Swirling jets, generated by superimposing an azimuthal velocity component onto a conventional round jet, find widespread utility in industrial applications for their enhanced heat transfer and flame stabilization capabilities. Traditional methods for inducing swirling fluid motions rely on passive techniques, such as guided vanes (e.g. helical inserts) or rotating perforated plates, while emerging approaches, like dielectric barrier discharge plasma actuators (DBD-PAs), offer active control without moving parts. This work emphasizes the performance of passive swirl generators designed to impose predetermined swirl numbers (S = 0.1, 0.2, 0.3) and presents a representative active case — employing an array of DBD-PAs — to highlight differences in swirl intensity and flow behaviour between the passive and the active approach.
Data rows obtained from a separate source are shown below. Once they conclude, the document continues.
UBQLN1: innate immunity interactions
Curated in InnateDB. Organism: Homo sapiens.

HERC3 interacts with UBQLN1 (physical association). anti tag coimmunoprecipitation, embryonic kidney cell line, PMID 18535780; affinity chromatography technology, PMID 18535780
MTOR interacts with UBQLN1 (physical association). two hybrid, PMID 11853878; pull down, fibroblast, kidney, PMID 11853878; anti tag coimmunoprecipitation, fibroblast, kidney, PMID 11853878; affinity chromatography technology, PMID 11853878
UBQLN1 interacts with TICAM1 (physical association). anti tag coimmunoprecipitation, epithelial cell, embryonic kidney cell line, PMID 21695056; affinity chromatography technology, PMID 21695056
UBQLN1 interacts with TLR4 (physical association). two hybrid, PMID 21695056
Category: immunoglobulin lambda
Organism: Homo sapiens
Source: HGNC, locational category of intercellular communication
Parent category: extracellular

Members (44):
IGLC1, IGLC2, IGLC3, IGLC6, IGLC7, IGLJ1, IGLV1-36, IGLV1-40, IGLV1-44, IGLV1-47, IGLV1-50, IGLV1-51, IGLV10-54, IGLV11-55, IGLV2-11, IGLV2-14, IGLV2-18, IGLV2-23, IGLV2-33, IGLV2-8, IGLV3-1, IGLV3-10, IGLV3-12, IGLV3-16, IGLV3-19, IGLV3-21, IGLV3-22, IGLV3-25, IGLV3-27, IGLV3-32, IGLV3-9, IGLV4-3, IGLV4-60, IGLV4-69, IGLV5-37, IGLV5-39, IGLV5-45, IGLV5-48, IGLV5-52, IGLV6-57, IGLV7-43, IGLV7-46, IGLV8-61, IGLV9-49
Mrpl15 (MGI:MGI:1351639)
GO-CAM causal activity model. Organism: Mus musculus.

Annotated activities:
- Mrpl15 acts causally upstream of or within cellular response to leukemia inhibitory factor [expression pattern: PMID 20439489]
- Mrpl15 acts causally upstream of or within translation [sequence alignment: PMID 10593885]
- Mrpl15 acts causally upstream of or within mitochondrion organization [author statement supported by traceable reference: PMID 10593885]
- Mrpl15 has structural constituent of ribosome [sequence alignment: PMID 10593885]
Other statements:
- Mrpl15 (located in mitochondrion (part of brain)) [high throughput direct assay: PMID 14651853]
- Mrpl15 (located in mitochondrion (part of heart)) [high throughput direct assay: PMID 14651853]
- Mrpl15 (located in mitochondrion (part of liver)) [high throughput direct assay: PMID 14651853]
- Mrpl15 (located in mitochondrion (part of metanephros)) [high throughput direct assay: PMID 14651853]
- Mrpl15 (located in mitochondrion) [high throughput direct assay: PMID 18614015]
- Mrpl15 (part of mitochondrial large ribosomal subunit) [sequence alignment: PMID 10593885]
Pathway figure: ITC effects on the Nrf2 pathway and their anti-inflammatory actions
Paper: Glucosinolate Metabolites and Brain Health: An Updated Review on Their Potential Benefits in Neurodegenerative, Neurodevelopmental, and Psychiatric Disorders. Claudia Muscarà, et al. Antioxidants (Basel). 2025 Jul;14(7). PMC12291864, F3
Candidate Homo sapiens genes, from OCR of the figure and alias matching: KEAP1, GABPA, NFE2L2, NFKB1, ATP8A2, HMOX1, GCLC, IL1B, IL6, TNF

Caption: Overview of ITC effects on the Nrf2 pathway and their anti-inflammatory actions. Both antioxidant and anti-inflammatory properties mediate their neuroprotective actions. However, in neurodegenerative diseases, the dominant mechanism of ITCs involves antioxidant actions, while in neurological disorders the immunoregulatory effect is prevalent
Left side:
- 1,2-di-(9Z,12Z-octadecadienoyl)-sn-glycero-3-phosphocholine [1,2-di-[(9Z,12Z)-octadecadienoyl]-sn-glycero-3-phosphocholine]: CHEBI:42027; formula C44H80NO8P, charge 0; SMILES CCCCC/C=C\C/C=C\CCCCCCCC(=O)OC[C@H](COP(=O)([O-])OCC[N+](C)(C)C)OC(=O)CCCCCCC/C=C\C/C=C\CCCCC
- H2O [water]: CHEBI:15377; formula H2O, charge 0; SMILES O
Right side:
- 2-(9Z,12Z-octadecadienoyl)-sn-glycero-3-phosphocholine [2-linoleoyl-sn-glycero-3-phosphocholine]: CHEBI:76084; formula C26H50NO7P, charge 0; SMILES CCCCC/C=C\C/C=C\CCCCCCCC(=O)O[C@H](CO)COP(=O)([O-])OCC[N+](C)(C)C
- (9Z,12Z)-octadecadienoate [linoleate]: CHEBI:30245; formula C18H31O2, charge -1; SMILES CCCCC/C=C\C/C=C\CCCCCCCC(=O)[O-]
- H(+) [hydron]: CHEBI:15378; formula H, charge 1; SMILES [H+]
Reaction SMILES (left to right): CCCCC/C=C\C/C=C\CCCCCCCC(=O)OC[C@H](COP(=O)([O-])OCC[N+](C)(C)C)OC(=O)CCCCCCC/C=C\C/C=C\CCCCC.[H]O[H]>>CCCCC/C=C\C/C=C\CCCCCCCC(=O)O[C@H](CO)COP(=O)([O-])OCC[N+](C)(C)C.CCCCC/C=C\C/C=C\CCCCCCCC(=O)[O-].[H+]
Status: approved, chemically balanced.

Enzymes curated in Swiss-Prot (1 proteins, 1 organisms):
- Arabidopsis thaliana (Mouse-ear cress): PLIP2, Phospholipase A1 PLIP2, chloroplastic (F4HXL0; physiological direction left-to-right; experimental; PMID:29666162)

Literature: PMID:29666162

These participants make up RHEA:56640: 1,2-di-(9Z,12Z-octadecadienoyl)-sn-glycero-3-phosphocholine + H2O = 2-(9Z,12Z-octadecadienoyl)-sn-glycero-3-phosphocholine + (9Z,12Z)-octadecadienoate + H(+)
Curated chemical-gene interactions, Comparative Toxicogenomics Database
Organism: Danio rerio

Effects on cell and tissue processes:
- [4-bromo-2-(4-chlorophenyl)-5-(trifluoromethyl)-1H-pyrrole-3-carbonitrile affects purine-containing compound metabolic process] which results in decreased abundance of the compound, in Embryo, Nonmammalian (PMID 33027873)
- [[chromic chloride results in increased abundance of Chromium] which affects purine nucleoside metabolic process] which results in increased abundance of the compound, in Embryo, Nonmammalian (PMID 36727205)
- [[Potassium Dichromate results in increased abundance of Chromium] which affects purine nucleoside metabolic process] which results in increased abundance of the compound, in Embryo, Nonmammalian (PMID 36727205)
- [prothioconazole affects regulation of cellular amino acid metabolic process] which results in decreased abundance of the compound, in Embryo, Nonmammalian (PMID 31574395)

Compound: Inosine (MeSH D007288)
# Topotecan Drug Metabolism Action Pathway (PW145127)

Organism: Homo sapiens
Category: Drug Action

## Compounds and other labels in the diagram
Topotecan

The experimental campaign, conducted using stereoscopic particle image velocimetry, focused on evaluating the induced flow field characteristics. The PAs-induced flow swirl number was compared against the passive cases with known design swirl numbers, using a novel proposed approach. The results hereby discussed indicate that passive methods produce higher swirl numbers (S = 0.11–0.29) compared to the active case (S = 0.08), due to limitations imposed by the dielectric material used for the PAs embodiment. Radial velocity profiles, vorticity fields, and three-dimensional reconstructions highlight the superior entrainment and uniformity of passive systems, whereas the active configuration exhibits localized tangential velocity generation near the injector walls with minimal impact on the jet core.